▶ _REQUIRED WORK_
Output each entry exactly; skip nothing.

▶ _EXTRACTED ENTRIES_
= = = = =

Paper: PMC10931563
Source: Rummagene, which extracts columns of genes from supplementary tables. Genes are given as human symbols even where the study used another organism, and not in the table's order.

Column: ijms-25-03062.nxml-Table_1-Gene
Genes (42): ACAA2 ACADM ACO2 ACOT1 ACOT13 ACSL4 AK3 ATP6V1C1 CASP7 CAT CISD2 CLPTM1L COPS3 CYP51A1 DCD GFM1 GON7 H3C1 HEXB IDH2 IDI1 KRT86 LSM8 MTX2 NAE1 NIPSNAP2 NIT2 NNT NPC2 PFKM PMPCB PON2 PPT1 QPRT SCD SDHA SDHB SLC25A1 SOX5 SUCLA2 TSN URM1
Paper: PMC12223435
Gene lists read by software from the paper's tables and supplementary files (Rummagene). Names were converted to human gene symbols, whatever the organism studied; row order is not kept.

Column: mmc2.docx-0-Genes
Genes (4): BGLAP SPP1 BMP2 GAPDH
Paper: PMC12885709
Gene lists read by software from the paper's tables and supplementary files (Rummagene). Names were converted to human gene symbols, whatever the organism studied; row order is not kept.

Column: medi-105-e47457-s001.xlsx-GWASCatalog_Removed_SNPs-_S3B-MAPPED_GENE
Genes (7): ADAMTS17, LIN28B, CD79B, PTCH1, LOXL1, SCMH1, HHIP

Column: medi-105-e47457-s001.xlsx-GWASCatalog_Retained_SNPs-_S3D-MAPPED_GENE
Genes (6): CWC27, DOK7, DLG1, WWP2, LAMA2, PLAG1
Paper: PMC1894975
Source: Rummagene, which extracts columns of genes from supplementary tables. Genes are given as human symbols even where the study used another organism, and not in the table's order.

Column: 1471-2164-8-140.nxml--Gene_symbol
Caption: levels of various differentially expressed genes between adjacent normal and lung tumors by using **3**  Summary table of Assays-on-Demand ID of 23 genes and 2 internal controls for Q-RT-PCRASKBDB1BCDCA8CKNTD2CXCL5CYP27A1FLJ10540FLJ20530FLJ20605FYFZD4GARPMMP9MSR1PA26S100A2SERPINA3SOX4SRD5A1T1A-2TEKTOPKTROAPDDX5GAPDH
Genes (10): GAPDH, RPL13A, ACTB, YWHAZ, RPL32, HMBS, UBC, SDHA, B2M, HPRT1

Column: 1471-2164-8-140.nxml--Gene
Genes (17): SRD5A1, CYP27A1, PDPN, ARAP1, MMP9, S100A2, MSR1, BUB1B, SERPINA3, CXCL5, SESN1, FZD4, PBK, SOX4, TEK, CDCA8, TROAP

Column: 1471-2164-8-140.nxml--Genes
Genes (17): FZD4, CXCL5, TEK, SRD5A1, MSR1, S100A2, SOX4, CDCA8, MMP9, DDX5, SERPINA3, TROAP, GAPDH, SESN1, CYP27A1, PBK, PDPN
Paper: PMC5362362
Gene lists read by software from the paper's tables and supplementary files (Rummagene). Names were converted to human gene symbols, whatever the organism studied; row order is not kept.

Column: NIHMS807719-supplement-Table_S2_S3.xlsx-Table_S3-Unnamed_1
Caption: defined variants of uncertain clinical significance (VUSs) in 19 dominantly inherited known CAKUT genes (**Table S2**)
Genes (14): ANOS1, BMP4, BMP7, CDC5L, CHD1L, DSTYK, EYA1, HNF1B, PAX2, RET, ROBO2, SALL1, SIX2, SIX5

Column: NIHMS807719-supplement-Table_S1.xlsx-Sheet1-Genes_with_SNVs
Caption: families and phenotypic details of subjects with CAKUT are summarized as Table 1 and **Table S1**
Genes (11): BMP7, CDC5L, CHD1L, DSTYK, EYA1, FOXP1, PAX2, ROBO2, SALL1, SIX5, TNXB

= = = = =

▶ _OUTPUT FOR THIS EXERCISE_
Paper: PMC10931563
Source: Rummagene, which extracts columns of genes from supplementary tables. Genes are given as human symbols even where the study used another organism, and not in the table's order.

Column: ijms-25-03062.nxml-Table_1-Gene
Genes (42): ACAA2 ACADM ACO2 ACOT1 ACOT13 ACSL4 AK3 ATP6V1C1 CASP7 CAT CISD2 CLPTM1L COPS3 CYP51A1 DCD GFM1 GON7 H3C1 HEXB IDH2 IDI1 KRT86 LSM8 MTX2 NAE1 NIPSNAP2 NIT2 NNT NPC2 PFKM PMPCB PON2 PPT1 QPRT SCD SDHA SDHB SLC25A1 SOX5 SUCLA2 TSN URM1
Paper: PMC12223435
Gene lists read by software from the paper's tables and supplementary files (Rummagene). Names were converted to human gene symbols, whatever the organism studied; row order is not kept.

Column: mmc2.docx-0-Genes
Genes (4): BGLAP SPP1 BMP2 GAPDH
Paper: PMC12885709
Gene lists read by software from the paper's tables and supplementary files (Rummagene). Names were converted to human gene symbols, whatever the organism studied; row order is not kept.

Column: medi-105-e47457-s001.xlsx-GWASCatalog_Removed_SNPs-_S3B-MAPPED_GENE
Genes (7): ADAMTS17, LIN28B, CD79B, PTCH1, LOXL1, SCMH1, HHIP

Column: medi-105-e47457-s001.xlsx-GWASCatalog_Retained_SNPs-_S3D-MAPPED_GENE
Genes (6): CWC27, DOK7, DLG1, WWP2, LAMA2, PLAG1
Paper: PMC1894975
Source: Rummagene, which extracts columns of genes from supplementary tables. Genes are given as human symbols even where the study used another organism, and not in the table's order.

Column: 1471-2164-8-140.nxml--Gene_symbol
Caption: levels of various differentially expressed genes between adjacent normal and lung tumors by using **3**  Summary table of Assays-on-Demand ID of 23 genes and 2 internal controls for Q-RT-PCRASKBDB1BCDCA8CKNTD2CXCL5CYP27A1FLJ10540FLJ20530FLJ20605FYFZD4GARPMMP9MSR1PA26S100A2SERPINA3SOX4SRD5A1T1A-2TEKTOPKTROAPDDX5GAPDH
Genes (10): GAPDH, RPL13A, ACTB, YWHAZ, RPL32, HMBS, UBC, SDHA, B2M, HPRT1

Column: 1471-2164-8-140.nxml--Gene
Genes (17): SRD5A1, CYP27A1, PDPN, ARAP1, MMP9, S100A2, MSR1, BUB1B, SERPINA3, CXCL5, SESN1, FZD4, PBK, SOX4, TEK, CDCA8, TROAP

Column: 1471-2164-8-140.nxml--Genes
Genes (17): FZD4, CXCL5, TEK, SRD5A1, MSR1, S100A2, SOX4, CDCA8, MMP9, DDX5, SERPINA3, TROAP, GAPDH, SESN1, CYP27A1, PBK, PDPN
Paper: PMC5362362
Gene lists read by software from the paper's tables and supplementary files (Rummagene). Names were converted to human gene symbols, whatever the organism studied; row order is not kept.

Column: NIHMS807719-supplement-Table_S2_S3.xlsx-Table_S3-Unnamed_1
Caption: defined variants of uncertain clinical significance (VUSs) in 19 dominantly inherited known CAKUT genes (**Table S2**)
Genes (14): ANOS1, BMP4, BMP7, CDC5L, CHD1L, DSTYK, EYA1, HNF1B, PAX2, RET, ROBO2, SALL1, SIX2, SIX5

Column: NIHMS807719-supplement-Table_S1.xlsx-Sheet1-Genes_with_SNVs
Caption: families and phenotypic details of subjects with CAKUT are summarized as Table 1 and **Table S1**
Genes (11): BMP7, CDC5L, CHD1L, DSTYK, EYA1, FOXP1, PAX2, ROBO2, SALL1, SIX5, TNXB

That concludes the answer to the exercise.